The map $T:E\times F\to E\otimes F$ mapping $(x,y)\to x\otimes y$ is bilinear and bounded. Hence, it is continuous. Note that $\lim_{n\to\infty} (x_n,y_n) = (x,y)\in E\times F$. Since $T$ is continuous, your statement follows.

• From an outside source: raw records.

MapMan bin: Vesicle trafficking > endocytic trafficking > ubiquitylated cargo adaptation > ubiquitin adaptor protein (TOL)
Species: Brassica oleracea
Database: MapMan bin assignment (PLAZA 5.0)
Identifier: 22.4.3.1
Parent terms: is a Vesicle trafficking > endocytic trafficking > ubiquitylated cargo adaptation

Genes assigned to this bin (18):
- BolC1t00612H
- BolC1t05489H
- BolC2t12357H
- BolC3t12603H
- BolC3t13427H
- BolC3t18534H
- BolC3t21000H
- BolC4t22526H
- BolC5t29224H
- BolC5t30720H
- BolC6t38287H
- BolC6t40141H
- BolC7t42774H
- BolC7t46378H
- BolC8t47033H
- BolC8t49717H
- BolC8t52660H
- BolC9t58853H
Organism: Rattus norvegicus (translated from human by orthology)

Regulation collected from pathway and interaction resources:
- E2f4 regulates transcription of [this gene product] [HTRIdb; PMID 17531812]
- Binding partners, no direction known: A0A0G2K8J9 [HuRI, IntAct; PMID 25416956, 32296183]; A0A8I5ZTU1 [HuRI, IntAct; PMID 25416956, 32296183]; A6HIT0 [HuRI, IntAct; PMID 25416956, 32296183]; A6I352 [HuRI, IntAct; PMID 25416956, 32296183]; A6KSD2 [HuRI, IntAct; PMID 25416956, 32296183]; Cep55 [HuRI, IntAct; PMID 25416956, 32296183]; Cinp [HINT, HuRI, IntAct; PMID 33961781, 25416956, 32296183, 38554706]; Katnal1 [HuRI, IntAct; PMID 25416956, 32296183]; Kifc3 [HuRI, IntAct; PMID 21516116, 25416956]; Krt31 [HuRI, IntAct; PMID 25416956, 32296183]; Krt33a [HuRI, IntAct; PMID 25416956, 32296183]; Lzts2 [HuRI, IntAct; PMID 25416956, 32296183]; Necab2 [HuRI, IntAct; PMID 25416956, 32296183]; Rint1 [HuRI, IntAct; PMID 25416956, 32296183]; Stx11 [HuRI, IntAct; PMID 25416956, 32296183]; Tasor2 [HuRI, IntAct; PMID 32296183]; Tfip11 [HuRI, IntAct; PMID 25416956, 32296183]; Tle5 [HuRI, InnateDB; PMID 25416956]; Traf1 [HuRI, IntAct; PMID 25416956, 32296183]; Trim54 [HuRI, IntAct; PMID 25416956, 32296183]; Vps52 [HuRI, IntAct; PMID 25416956, 32296183]

Target: A6IS62
Identifier: A6IS62
Pathway: D-Amino acid metabolism - Candidatus Methanosuratincola verstraetei
KEGG pathway mvj00470
Organism: Candidatus Methanosuratincola verstraetei (Prokaryotes > Archaea > Thermoproteota > Methanosuratincola)
Only part of this genome's gene assignments is listed here.
Class: Metabolism > Metabolism of other amino acids

Reactions:
D-Glutamine => D-Glutamate. D-Glutamine + H2O <=> D-Glutamate + Ammonia (R01579, EC 3.5.1.2). Catalysed by phosphoribosylformylglycinamidine synthase subunit PurQ / glutaminase: purQ (ACO0C9_00970).
# Protein biosynthesis > ribosome biogenesis > large ribosomal subunit (LSU) > LSU proteome > component RPL23a

Organism: Miscanthus sinensis
Source: MapMan bin assignment (PLAZA 5.0)

Genes assigned to this bin (4):
Misin11G131800, Misin12G138300, Misin18G075800, Misin19G063700

Identifier: 17.1.2.1.24
Parent terms: is a Protein biosynthesis > ribosome biogenesis > large ribosomal subunit (LSU) > LSU proteome
One subsystem of 16bestgem Ectocarpus crouaniorum 2c MALE, a genome-scale metabolic model of Ectocarpus crouaniorum: 6 reactions and 12 genes.

1. IDH (ambiguous)
   D-threo-isocitrate + NADP+ ⇌ 2-oxoglutarate + CO2 + NADPH  (cytosol)
   Genes: E_crouaniorum_2c_M_contig5_14032_1

2. L-glutamate:ferredoxin oxidoreductase (transaminating)
   2-oxoglutarate + L-glutamine + 2 a reduced ferredoxin [iron-sulfur] cluster + 2 H+ → 2 L-glutamate + 2 an oxidized ferredoxin [iron-sulfur] cluster  (cytosol)
   Genes: (E_crouaniorum_2c_M_contig2_5534_1) or (E_crouaniorum_2c_M_contig53_14745_1) or (E_crouaniorum_2c_M_contig48_13476_1) or (E_crouaniorum_2c_M_contig23_7040_1)

3. Beta-ketoglutaric-isocitric carboxylase
   D-threo-isocitrate + NAD+ → 2-oxoglutarate + CO2 + NADH  (cytosol)
   Genes: (E_crouaniorum_2c_M_contig29_8595_1) or (E_crouaniorum_2c_M_contig2_5341_1)

4. ATP:pyruvate,orthophosphate phosphotransferase
   pyruvate + phosphate + ATP ⇌ H+ + phosphoenolpyruvate + AMP + diphosphate  (cytosol)
   Genes: E_crouaniorum_2c_M_contig47_13363_1

5. PEP carboxylase
   phosphoenolpyruvate + hydrogencarbonate → phosphate + oxaloacetate  (cytosol)
   Genes: (E_crouaniorum_2c_M_contig4_12181_1) or (E_crouaniorum_2c_M_contig28_8403_1)

6. Citrate oxaloacetate-lyase ((pro-3S)-CH2COO- -> acetyl-CoA)
   acetyl-CoA + H2O + oxaloacetate → citrate + CoA + H+  (cytosol)
   Genes: (E_crouaniorum_2c_M_contig28_8356_1) or (E_crouaniorum_2c_M_contig23_7004_1)

Subsystem: L-glutamine biosynthesis III
# Carbon fixation pathways in prokaryotes - Dehalogenimonas etheniformans
KEGG pathway deth00720
Organism: Dehalogenimonas etheniformans (Prokaryotes > Bacteria > Chloroflexota > Dehalogenimonas)
Only part of this genome's gene assignments is listed here.
Class: Metabolism > Energy metabolism

Carbon fixation is an important pathway for autotrophs living in various environments. Plants and cyanobacteria fix CO2 as organic compounds using solar energy mainly by the reductive pentose phosphate cycle (also called Calvin cycle, Calvin-Benson cycle, or Calvin-Benson-Bassham cycle). There are, at least, five additional carbon fixation pathways known to exist in autotrophic bacteria and archaea, which differ in reducing compounds, energy source, and oxygen sensitivity of enzymes. (i) The reductive citric acid cycle (Arnon-Buchanan cycle) is found in microaerophiles and anaerobes, such as green sulfur bacteria. In one complete turn of this cycle, four molecules of CO2 are fixed by the enzymes that are sensitive to oxygen, resulting in the production of one molecule of oxaloacetate, which is itself an intermediate of the cycle. (ii) The reductive acetyl-CoA pathway (Wood-Ljungdahl pathway) is found in strictly anaerobic bacteria and archaea (Proteobacteria, Planctomycetes, Spirochaetes, and Euryarchaeota), some of which are methane-forming. A bifunctional enzyme, carbon monoxide dehydrogenase/acetyl-CoA synthase, catalyzes the reactions from CO2 to CO and from CO2 to a methyl group, and then to generate acetyl-CoA. (iii) The 3-hydroxypropionate bicycle is found in some green non-sulphur bacteria of the family Chloroflexaceae. In one complete turn of this bicycle, three molecules of bicarbonate are converted into one molecule of pyruvate. In addition, this bicycle provides the secondary benefit of useful intermediates for biosynthesis: acetyl-CoA, glyoxylate, and succinyl-CoA. (iv) The hydroxypropionate-hydroxybutyrate cycle is found in aerobic Crenarchaeota, Acidianus, Metallosphaera, and Sulfolobales. Some of the intermediates and the carboxylation reactions are the same as in the 3-hydroxypropionate bicycle. One complete turn of this cycle generates two molecules of acetyl-CoA, one of which is reutilized in the the cycle and the other is removed for cell material biosynthesis. (v) The dicarboxylate-hydroxybutyrate cycle was named after its intermediates: succinate (a kind of dicarboxylate) and hydroxybutyrate. This cycle has been found only in Ignicoccus hospitals, a strictly anaerobic hyperthermophilic archaea. Recent genome study suggests that this cycle may exist in Desulfurococcales (to which Ignicoccus belongs) and Thermoproteales (a taxon close to the origin of archaea). The first half of the cycle, from acetyl-CoA to succinate-CoA, corresponds to the reductive citric acid cycle and the latter half of the cycle, from succinate-CoA to two molecules of acetyl-CoA, corresponds to the hydroxypropionate-hydroxybutyrate cycle.

## Reductive acetyl-CoA pathway (Wood-Ljungdahl pathway) (module M00377, partly present)
1) CO2 => CO. CO + H2O + 2 Oxidized ferredoxin <=> CO2 + 2 Reduced ferredoxin + 2 H+ (R07157, EC 1.2.7.4). Catalysed by anaerobic carbon-monoxide dehydrogenase iron sulfur subunit: HX448_06930.
2) From the substrate of step 1: CO2 => Formate. Formate + NADP+ <=> CO2 + NADPH + H+ (R00134, EC 1.17.1.10). Catalysed by formate dehydrogenase (NADP+) alpha subunit: fdhF (HX448_07080).
3) Formate + Tetrahydrofolate => 10-Formyltetrahydrofolate. Tetrahydrofolate + Formate + ATP <=> ADP + Orthophosphate + 10-Formyltetrahydrofolate (R00943, EC 6.3.4.3). Catalysed by formate--tetrahydrofolate ligase: HX448_06175.
4) 10-Formyltetrahydrofolate => 5,10-Methenyltetrahydrofolate. 5,10-Methenyltetrahydrofolate + H2O <=> 10-Formyltetrahydrofolate + H+ (R01655, EC 3.5.4.9). Catalysed by methylenetetrahydrofolate dehydrogenase (NADP+) / methenyltetrahydrofolate cyclohydrolase: folD (HX448_06190).
5) 5,10-Methenyltetrahydrofolate => 5,10-Methylenetetrahydrofolate. 5,10-Methylenetetrahydrofolate + NADP+ <=> 5,10-Methenyltetrahydrofolate + NADPH (R01220, EC 1.5.1.5). Catalysed by methylenetetrahydrofolate dehydrogenase (NADP+) / methenyltetrahydrofolate cyclohydrolase: folD.
6) 5,10-Methylenetetrahydrofolate => 5-Methyltetrahydrofolate. Reaction R07168. No gene of this genome is placed on this step.
7) CO + 5-Methyltetrahydrofolate => Tetrahydrofolate + Acetyl-CoA. 5-Methyltetrahydrofolate + Co(I) corrinoid protein + H+ <=> Methyl-Co(III) corrinoid protein + Tetrahydrofolate (R02289). No gene of this genome is placed on this reaction. Then: Acetyl-CoA + Co(I) corrinoid protein + H+ <=> CO + Methyl-Co(III) corrinoid protein + CoA (R08433, EC 2.3.1.169). Catalysed by acetyl-CoA synthase: cdhC (HX448_06200). Alternatively: Tetrahydrofolate + Acetyl-CoA <=> 5-Methyltetrahydrofolate + CoA + CO (R10243, EC 2.3.1.169). Catalysed by acetyl-CoA decarbonylase/synthase, CODH/ACS complex subunit delta: HX448_06195; acetyl-CoA decarbonylase/synthase, CODH/ACS complex subunit gamma: HX448_06205; acetyl-CoA synthase: cdhC.

## Incomplete reductive citrate cycle, acetyl-CoA => oxoglutarate (module M00620, partly present)
1) Acetyl-CoA => Pyruvate. 2 Reduced ferredoxin + Acetyl-CoA + CO2 + 2 H+ <=> 2 Oxidized ferredoxin + Pyruvate + CoA (R01196, EC 1.2.7.1, 1.2.7.11). Catalysed by pyruvate ferredoxin oxidoreductase alpha subunit: porA (HX448_05645); pyruvate ferredoxin oxidoreductase beta subunit: HX448_05650; pyruvate ferredoxin oxidoreductase delta subunit: HX448_05640; pyruvate ferredoxin oxidoreductase gamma subunit: HX448_05635; 2-oxoglutarate/2-oxoacid ferredoxin oxidoreductase subunit alpha: HX448_04595; 2-oxoglutarate/2-oxoacid ferredoxin oxidoreductase subunit beta: HX448_04600.
2) Pyruvate => Oxaloacetate. ATP + Pyruvate + HCO3- <=> ADP + Orthophosphate + Oxaloacetate (R00344, EC 6.4.1.1). Catalysed by pyruvate carboxylase subunit A: HX448_03805; pyruvate carboxylase subunit B: HX448_07780.
3) Oxaloacetate => (S)-Malate. (S)-Malate + NAD+ <=> Oxaloacetate + NADH + H+ (R00342, EC 1.1.1.37). Catalysed by malate dehydrogenase: mdh (HX448_07750).
4) (S)-Malate <=> Fumarate. (S)-Malate <=> Fumarate + H2O (R01082, EC 4.2.1.2). Catalysed by fumarate hydratase subunit alpha: HX448_07745; fumarate hydratase subunit beta: HX448_07740.
5) Fumarate <=> Succinate. Reaction R10660. No gene of this genome is placed on this step.
6) Succinate => Succinyl-CoA. Reaction R00405. No gene of this genome is placed on this step.
7) Succinyl-CoA => 2-Oxoglutarate. 2 Reduced ferredoxin + Succinyl-CoA + CO2 + 2 H+ <=> 2 Oxidized ferredoxin + 2-Oxoglutarate + CoA (R01197, EC 1.2.7.11, 1.2.7.3). Catalysed by 2-oxoglutarate/2-oxoacid ferredoxin oxidoreductase subunit alpha: HX448_04595; 2-oxoglutarate/2-oxoacid ferredoxin oxidoreductase subunit beta: HX448_04600.

## Further reactions
- Acetoacetyl-CoA => Acetyl-CoA. 2 Acetyl-CoA <=> CoA + Acetoacetyl-CoA (R00238, EC 2.3.1.16, 2.3.1.9). Catalysed by acetyl-CoA C-acetyltransferase: HX448_01420.
- Pyruvate => Phosphoenolpyruvate. ATP + Pyruvate + H2O <=> AMP + Phosphoenolpyruvate + Orthophosphate (R00199, EC 2.7.9.2). Catalysed by pyruvate, water dikinase: ppsA (HX448_05895).
- Acetate => Acetyl-CoA. ATP + Acetate + CoA <=> AMP + Diphosphate + Acetyl-CoA (R00235, EC 6.2.1.1). Catalysed by acetyl-CoA synthetase: acs (HX448_07290).
# Phytohormone action > strigolactone > perception and signal transduction > signal modulator (SMXL)

Organism: Chenopodium quinoa
Source: MapMan bin assignment (PLAZA 5.0)

Genes assigned to this bin (9):
- AUR62037045
- LOC110698377 (protein SMAX1-LIKE 3-like)
- LOC110721077 (protein SUPPRESSOR OF MAX2 1-like)
- AUR62020145
- LOC110730300 (protein SMAX1-LIKE 3-like)
- AUR62039978
- LOC110699284 (protein SMAX1-LIKE 8-like)
- AUR62012257
- AUR62034178

Identifier: 11.9.2.3
Parent terms: is a Phytohormone action > strigolactone > perception and signal transduction
19. palmitoyl-cardiolipin synthase, EC 2.7.8.-
   2 Phosphatidylglycerol (dihexadecanoyl, n-C16:0) <=> cardiolipin (tetrahexadecanoyl, n-C16:0) + Glycerol  (cytosol)
   Genes: ERR2221107.contigs.RAST.CDS.4305 or ERR2221107.contigs.RAST.CDS.835

20. stearoyl-cardiolipin synthase, EC 2.7.8.-
   2 Phosphatidylglycerol (dioctadecanoyl, n-C18:0) <=> cardiolipin (tetraoctadecanoyl, n-C18:0) + Glycerol  (cytosol)
   Genes: ERR2221107.contigs.RAST.CDS.4305 or ERR2221107.contigs.RAST.CDS.835

21. anteisopentadecanoyl-cardiolipin synthase, EC 2.7.8.-
   2 Phosphatidylglycerol (12-methyl-tetradecanoyl, anteiso-C15) <=> cardiolipin (12-methyl-tetradecanoyl, anteiso-C15) + Glycerol  (cytosol)
   Genes: ERR2221107.contigs.RAST.CDS.835 or ERR2221107.contigs.RAST.CDS.4305

22. anteisoheptadecanoyl-cardiolipin synthase, EC 2.7.8.-
   2 Phosphatidylglycerol (14-methyl-hexadecanoyl, anteiso-C17) <=> cardiolipin (14-methyl-hexadecanoyl, anteiso-C17) + Glycerol  (cytosol)
   Genes: ERR2221107.contigs.RAST.CDS.835 or ERR2221107.contigs.RAST.CDS.4305

23. isotetradecanoyl-cardiolipin synthase, EC 2.7.8.-
   2 Phosphatidylglycerol (12-methyltridecanoyl, iso-C14) <=> cardiolipin (12-methyl-tridecanoyl, iso-C14) + Glycerol  (cytosol)
   Genes: ERR2221107.contigs.RAST.CDS.835 or ERR2221107.contigs.RAST.CDS.4305

24. isopentadecanoyl-cardiolipin synthase, EC 2.7.8.-
   2 Phosphatidylglycerol (13-methyltetradecanoyl, iso-C15) <=> cardiolipin (13-methyl-tetradecanoyl, iso-C15) + Glycerol  (cytosol)
   Genes: ERR2221107.contigs.RAST.CDS.4305 or ERR2221107.contigs.RAST.CDS.835

25. isohexadecanoyl-cardiolipin synthase, EC 2.7.8.-
   2 Phosphatidylglycerol (14-methylpentadecanoyl, iso-C16) <=> cardiolipin (14-methyl-pentadecanoyl, iso-C16) + Glycerol  (cytosol)
   Genes: ERR2221107.contigs.RAST.CDS.4305 or ERR2221107.contigs.RAST.CDS.835

26. isoheptadecanoyl-cardiolipin synthase, EC 2.7.8.-
   2 Phosphatidylglycerol (15-methyl-hexadecanoyl, iso-C17) <=> cardiolipin (15-methyl-hexadecanoyl, iso-C17) + Glycerol  (cytosol)
   Genes: ERR2221107.contigs.RAST.CDS.835 or ERR2221107.contigs.RAST.CDS.4305

27. Glycerol Kinase, EC 2.7.1.30
   ATP + Glycerol => ADP + Glycerol 3-phosphate + H+  (cytosol)

28. glycerol-3-phosphate acyltransferase (C18:0), EC 2.3.1.15
   Glycerol 3-phosphate + Octadecanoyl-ACP (n-C18:0ACP) => 1-octadecanoyl-sn-glycerol 3-phosphate + acyl carrier protein  (cytosol)

29. stearoyl-1-acylglycerol-3-phosphate O-acyltransferase, EC 2.3.1.51
   1-octadecanoyl-sn-glycerol 3-phosphate + Stearoyl-CoA (n-C18:0CoA) => CoA + 1,2-dioctadecanoyl-sn-glycerol 3-phosphate  (cytosol)
   Genes: ERR2221107.contigs.RAST.CDS.3247

30. CDP-diacylglycerol synthetase (n-C18:0), EC 2.7.7.41
   CTP + H+ + 1,2-dioctadecanoyl-sn-glycerol 3-phosphate => CDP-1,2-dioctadecanoylglycerol + Diphosphate  (cytosol)
   Genes: ERR2221107.contigs.RAST.CDS.4329

31. Phosphatidylglycerol synthase (n-C18:0), EC 2.7.8.5
   CDP-1,2-dioctadecanoylglycerol + Glycerol 3-phosphate => CMP + H+ + Phosphatidylglycerophosphate (dioctadecanoyl, n-C18:0)  (cytosol)
   Genes: ERR2221107.contigs.RAST.CDS.193

32. phosphatidylglycerol phosphate phosphatase (n-C18:0), EC 3.1.3.27
   H2O + Phosphatidylglycerophosphate (dioctadecanoyl, n-C18:0) => Phosphatidylglycerol (dioctadecanoyl, n-C18:0) + phosphate  (cytosol)
   Genes: ERR2221107.contigs.RAST.CDS.195

33. Phosphatidylserine syntase (n-C18:0), EC 2.7.8.8
   CDP-1,2-dioctadecanoylglycerol + L-serine => CMP + H+ + phosphatidylserine (dioctadecanoyl, n-C18:0)  (cytosol)
   Genes: ERR2221107.contigs.RAST.CDS.1928

34. Phosphatidylserine decarboxylase (n-C18:0), EC 4.1.1.65
   H+ + phosphatidylserine (dioctadecanoyl, n-C18:0) => CO2 + phosphatidylethanolamine (dioctadecanoyl, n-C18:0)  (cytosol)
   Genes: ERR2221107.contigs.RAST.CDS.1929

35. 1-octadecanoyl-sn-glycerol 3-phosphate O-acyltransferase (n-C18:0), EC 2.3.1.51
   1-octadecanoyl-sn-glycerol 3-phosphate + Octadecanoyl-ACP (n-C18:0ACP) => acyl carrier protein + 1,2-dioctadecanoyl-sn-glycerol 3-phosphate  (cytosol)
   Genes: ERR2221107.contigs.RAST.CDS.3247

36. anteisoheptadecanoyl-glycerol-3-phosphate O-acyltransferase, EC 2.3.1.15
   fa12coa,Anteiso-C17:0 CoA Anteisoheptadecanoyl-CoA + Glycerol 3-phosphate => 1-anteisoheptadecanoyl-sn-glycerol 3-phosphate (14-methyl-hexadecanoyl, anteiso-C17) + CoA  (cytosol)

37. anteisoheptadecanoyl-1-acylglycerol-3-phosphate O-acyltransferase, EC 2.3.1.51
   1-anteisoheptadecanoyl-sn-glycerol 3-phosphate (14-methyl-hexadecanoyl, anteiso-C17) + fa12coa,Anteiso-C17:0 CoA Anteisoheptadecanoyl-CoA => CoA + 1,2-dianteisoheptadecanoyl-sn-glycerol 3-phosphate (14-methyl-hexadecanoyl, anteiso-C17)  (cytosol)
   Genes: ERR2221107.contigs.RAST.CDS.3247

38. anteisoheptadecanoyl-phosphatidate cytidylyltransferase, EC 2.7.7.41
   CTP + H+ + 1,2-dianteisoheptadecanoyl-sn-glycerol 3-phosphate (14-methyl-hexadecanoyl, anteiso-C17) => CDP-1,2-dianteisoheptadecanoylglycerol (14-methyl-hexadecanoyl, anteiso-C17) + Diphosphate  (cytosol)
   Genes: ERR2221107.contigs.RAST.CDS.4329

39. anteisoheptadecanoyl-CDPdiacylglycerolsn-glycerol-3-phosphate 3-phosphatidyltransferase, EC 2.7.8.5
   CDP-1,2-dianteisoheptadecanoylglycerol (14-methyl-hexadecanoyl, anteiso-C17) + Glycerol 3-phosphate => CMP + H+ + Phosphatidylglycerophosphate (14-methyl-hexadecanoyl, anteiso-C17)  (cytosol)
   Genes: ERR2221107.contigs.RAST.CDS.193

40. anteisoheptadecanoyl-Phosphatidylglycerophosphate phosphohydrolase, EC 3.1.3.27
   H2O + Phosphatidylglycerophosphate (14-methyl-hexadecanoyl, anteiso-C17) => Phosphatidylglycerol (14-methyl-hexadecanoyl, anteiso-C17) + phosphate  (cytosol)
   Genes: ERR2221107.contigs.RAST.CDS.195

41. anteisoheptadecanoyl-CDPdiacylglycerol-serine O-phosphatidyltransferase, EC 2.7.8.8
   CDP-1,2-dianteisoheptadecanoylglycerol (14-methyl-hexadecanoyl, anteiso-C17) + L-serine => CMP + H+ + Phosphatidylserine (14-methyl-hexadecanoyl, anteiso-C17)  (cytosol)
   Genes: ERR2221107.contigs.RAST.CDS.1928

42. anteisoheptadecanoyl-phosphatidylserine decarboxylase, EC 4.1.1.65
   H+ + Phosphatidylserine (14-methyl-hexadecanoyl, anteiso-C17) => CO2 + Phosphatidylethanolamine (14-methyl-hexadecanoyl, anteiso-C17)  (cytosol)
   Genes: ERR2221107.contigs.RAST.CDS.1929

43. isoheptadecanoyl-glycerol-3-phosphate O-acyltransferase, EC 2.3.1.15
   Glycerol 3-phosphate + fa11coa, Iso-C17:0 CoA Isoheptadecanoyl-CoA => 1-isoheptadecanoyl-sn-glycerol 3-phosphate (15-methyl-hexadecanoyl, iso-C17) + CoA  (cytosol)

44. isoheptadecanoyl-1-acylglycerol-3-phosphate O-acyltransferase, EC 2.3.1.51
   1-isoheptadecanoyl-sn-glycerol 3-phosphate (15-methyl-hexadecanoyl, iso-C17) + fa11coa, Iso-C17:0 CoA Isoheptadecanoyl-CoA => CoA + 1,2-diisoheptadecanoyl-sn-glycerol 3-phosphate (15-methyl-hexadecanoyl, iso-C17)  (cytosol)
   Genes: ERR2221107.contigs.RAST.CDS.3247

45. isoheptadecanoyl-phosphatidate cytidylyltransferase, EC 2.7.7.41
   CTP + H+ + 1,2-diisoheptadecanoyl-sn-glycerol 3-phosphate (15-methyl-hexadecanoyl, iso-C17) => CDP-1,2-diisoheptadecanoylglycerol (15-methyl-hexadecanoyl, iso-C17) + Diphosphate  (cytosol)
   Genes: ERR2221107.contigs.RAST.CDS.4329

46. isoheptadecanoyl-CDPdiacylglycerolsn-glycerol-3-phosphate 3-phosphatidyltransferase, EC 2.7.8.5
   CDP-1,2-diisoheptadecanoylglycerol (15-methyl-hexadecanoyl, iso-C17) + Glycerol 3-phosphate => CMP + H+ + Phosphatidylglycerophosphate (15-methyl-hexadecanoyl, iso-C17)  (cytosol)
   Genes: ERR2221107.contigs.RAST.CDS.193

47. isoheptadecanoyl-Phosphatidylglycerophosphate phosphohydrolase, EC 3.1.3.27
   H2O + Phosphatidylglycerophosphate (15-methyl-hexadecanoyl, iso-C17) => Phosphatidylglycerol (15-methyl-hexadecanoyl, iso-C17) + phosphate  (cytosol)
   Genes: ERR2221107.contigs.RAST.CDS.195

48. isoheptadecanoyl-CDPdiacylglycerol-serine O-phosphatidyltransferase, EC 2.7.8.8
   CDP-1,2-diisoheptadecanoylglycerol (15-methyl-hexadecanoyl, iso-C17) + L-serine => CMP + H+ + Phosphatidylserine (15-methyl-hexadecanoyl, iso-C17)  (cytosol)
   Genes: ERR2221107.contigs.RAST.CDS.1928

49. isoheptadecanoyl-phosphatidylserine decarboxylase, EC 4.1.1.65
   H+ + Phosphatidylserine (15-methyl-hexadecanoyl, iso-C17) => CO2 + Phosphatidylethanolamine (15-methyl-hexadecanoyl, iso-C17)  (cytosol)
   Genes: ERR2221107.contigs.RAST.CDS.1929

50. Glycerol-3-Phosphate Dehydrogenase (NAD), EC 1.1.1.94
   Glycerol 3-phosphate + NAD+ <=> Dihydroxyacetone phosphate + H+ + NADH  (cytosol)
   Genes: ERR2221107.contigs.RAST.CDS.910

51. Alkaline Phosphatase, EC 3.1.3.1
   Dihydroxyacetone phosphate + H2O => glycerone + phosphate  (cytosol)
   Genes: ERR2221107.contigs.RAST.CDS.2459 or ERR2221107.contigs.RAST.CDS.2283 or ERR2221107.contigs.RAST.CDS.1895

52. glycerol-3-phosphate dehydrogenase (NADP), EC 1.1.1.94
   Glycerol 3-phosphate + NADP+ => Dihydroxyacetone phosphate + H+ + NADPH  (cytosol)
   Genes: ERR2221107.contigs.RAST.CDS.910
lysophosphatidic acid synthesis, endoplasmic reticulum in Chlorella ohadii
Subsystem of Chlorella Ohadii GEM (fayazsoleymani/c_ohadii_GEM), a genome-scale metabolic model of Chlorella ohadii. It holds 3 reactions and 1 gene.

1. glycerol 3-phosphate acyltransferase (GPAT_r3)
   sn-glycerol 3-phosphate + oleoyl-CoA => [GP1005] LPA(18:1(9Z)/0:0), prokaryotic + coenzyme A  (chloroplast)
   Genes: KAI7837992.1

2. glycerol 3-phosphate acyltransferase (GPAT_r2)
   sn-glycerol 3-phosphate + stearoyl-CoA => [GP1005] LPA(18:0/0:0), eukaryotic + coenzyme A  (endoplasmicReticulum)
   Genes: KAI7837992.1

3. glycerol 3-phosphate acyltransferase (GPAT_r4)
   oleoyl-CoA + sn-glycerol 3-phosphate => [GP1005] LPA(18:1(9Z)/0:0), eukaryotic + coenzyme A  (endoplasmicReticulum)
   Genes: KAI7837992.1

We could also write $x_n=x+p_n$ and $y_n=y+q_n$ for two nullsequences $p_n$ and $q_n$, then \begin{align*} \|(x_n\otimes y_n)&-(x\otimes y)\|^2 = \langle (x_n\otimes y_n)-(x\otimes y), (x_n\otimes y_n)-(x\otimes y)\rangle \\&= \|x_n\|_1\|y_n\|_2 -2\langle x_n, x\rangle\langle y_n,y\rangle + \|x\|_1\|y\|_2 \\ &=\|x_n\|_1\|y_n\|_2 -2\langle x+p_n, x\rangle\langle y+q_n,y\rangle + \|x\|_1\|y\|_2 \\ &=\Bigl(\|x_n\|_1\|y_n\|_2 - \|x\|_1\|y\|_2\Bigr) - \langle p_n, x\rangle\langle q_n,y\rangle - \langle p_n, x\rangle\langle y,y\rangle - \langle x, x\rangle\langle y,q_n\rangle \end{align*} is a nullsequence because each summand is one and therefore $x_n\otimes y_n$ converges to $x\otimes y$.